◆ **WHAT YOU SHOULD DO**
The reply to the records below should contain exactly the lines from the line with "Cofactors recorded on" through the line with "This is EC 2.7.11.38, NEK9", and nothing besides.

◆ **DATA SHOWN**
_____
A human disease entry

[Genes]
* (ECA2) GABRG2 (gamma-aminobutyric acid type A receptor subunit gamma2)
* (ECA4) GABRA1 (gamma-aminobutyric acid type A receptor subunit alpha1)
* (ECA5) GABRB3 (gamma-aminobutyric acid type A receptor subunit beta3)
* (ECA6) CACNA1H (calcium voltage-gated channel subunit alpha1 H)

[Pathways]
* GABAergic synapse (hsa04727)
* Neuroactive ligand signaling (hsa04082)
* Cadherin signaling (hsa04519)

[Networks]
* Neuroactive ligand signaling (nt06544)
* Cadherin signaling (nt06549)

The disease described above: Childhood absence epilepsy
KEGG disease H02215
Category: Nervous system disease

Childhood absence epilepsy (CAE/ECA) is a common idiopathic generalized epilepsy, accounts for 10% to 12% of epilepsy in children under 16 years of age. This condition begins in childhood with absences, which are brief episodes of loss of consciousness. It has been reported that mutations in several genes encoding subunits of the GABAA receptor are associated with this disease.

[Parent group]
* Idiopathic generalized epilepsies

[Classification]
* Human diseases in ICD-11 classification > 08 Diseases of the nervous system > Epilepsy or seizures > 8A61  Genetic or presumed genetic syndromes primarily expressed as epilepsy
* Pathway-based classification of diseases > Cellular process > nt06544  Neuroactive ligand signaling
* Pathway-based classification of diseases > Cellular process > nt06549  Cadherin signaling

[Cross-references]
* ICD-11: 8A61.21
* MeSH: D004832
* OMIM: 600131 607681 611136 612269 611942

[References]
* Wallace RH et al. Mutant GABA(A) receptor gamma2-subunit in childhood absence epilepsy and febrile seizures. Nat Genet 28:49-52 (2001) doi:10.1038/88259
* Tanaka M et al. Hyperglycosylation and reduced GABA currents of mutated GABRB3 polypeptide in remitting childhood absence epilepsy. Am J Hum Genet 82:1249-61 (2008) doi:10.1016/j.ajhg.2008.04.020
* Chen Y et al. Association between genetic variation of CACNA1H and childhood absence epilepsy. Ann Neurol 54:239-43 (2003) doi:10.1002/ana.10607
MNXR135035: Nitric-oxide:acceptor oxidoreductase

Reaction: 2 nitrite (MNXM107) + AH2 (MNXM1102421) = 2 nitric oxide (MNXM1107902) + A (MNXM35) + 2 H2O (WATER)
Not balanced or not checked.
EC numbers: 1.7.2.1 (nitrite reductase (NO-forming))

The same reaction in each source database:
- ModelSEED rxn05795 (Nitric-oxide:acceptor oxidoreductase; Nitric-oxide:(acceptor) oxidoreductase; R00280): 2 H2O + 2 NO + A = 2 Nitrite + AH2
Reaction catalysed:
- L-seryl-[protein] + ATP = O-phospho-L-seryl-[protein] + ADP + H(+)
- L-threonyl-[protein] + ATP = O-phospho-L-threonyl-[protein] + ADP + H(+)
Rhea reactions: L-seryl-[protein] + ATP = O-phospho-L-seryl-[protein] + ADP + H(+) (RHEA:17989); L-threonyl-[protein] + ATP = O-phospho-L-threonyl-[protein] + ADP + H(+) (RHEA:46608)
Cofactors recorded on its proteins: Mg(2+) (3)

Swiss-Prot proteins (3 in 3 organisms):
- Homo sapiens (Human): NEK9 (Q8TD19)
- Mus musculus (Mouse): Nek9 (Q8K1R7)
- Xenopus laevis (African clawed frog): nek9 (Q7ZZC8)

This is EC 2.7.11.38, NEK9 subfamily protein kinase.
Class: Transferases (EC 2.-.-.-) > Transferring phosphorus-containing groups (EC 2.7.-.-) > Protein-serine/threonine kinases (EC 2.7.11.-)
Comments:
- This enzyme is found in animals and choanoflagellates, although it has been lost in arthropods and nematodes. It is implicated in centrosome separation and cilium formation.
- In peptide arrays, the enzyme prefers to phosphorylate Ser, with acidic residues at -2 and -4/-5, similar to that of the NEK6 protein kinase subfamily. NEK9 can autophosphorylate.
- Substrates in humans include the microtubule-associated protein kinases NEK6/7, the microtubule-associated protein spindle assembly protein TPX2, the gamma-tubulin associated protein NEDD1, which is required for mitotic spindle assembly and function and the LC3B protein, which is involved in autophagy substrate selection and autophagosome biogenesis.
_____
◆ **ANSWER BELOW**
Cofactors recorded on its proteins: Mg(2+) (3)

Swiss-Prot proteins (3 in 3 organisms):
- Homo sapiens (Human): NEK9 (Q8TD19)
- Mus musculus (Mouse): Nek9 (Q8K1R7)
- Xenopus laevis (African clawed frog): nek9 (Q7ZZC8)

This is EC 2.7.11.38, NEK9 subfamily protein kinase.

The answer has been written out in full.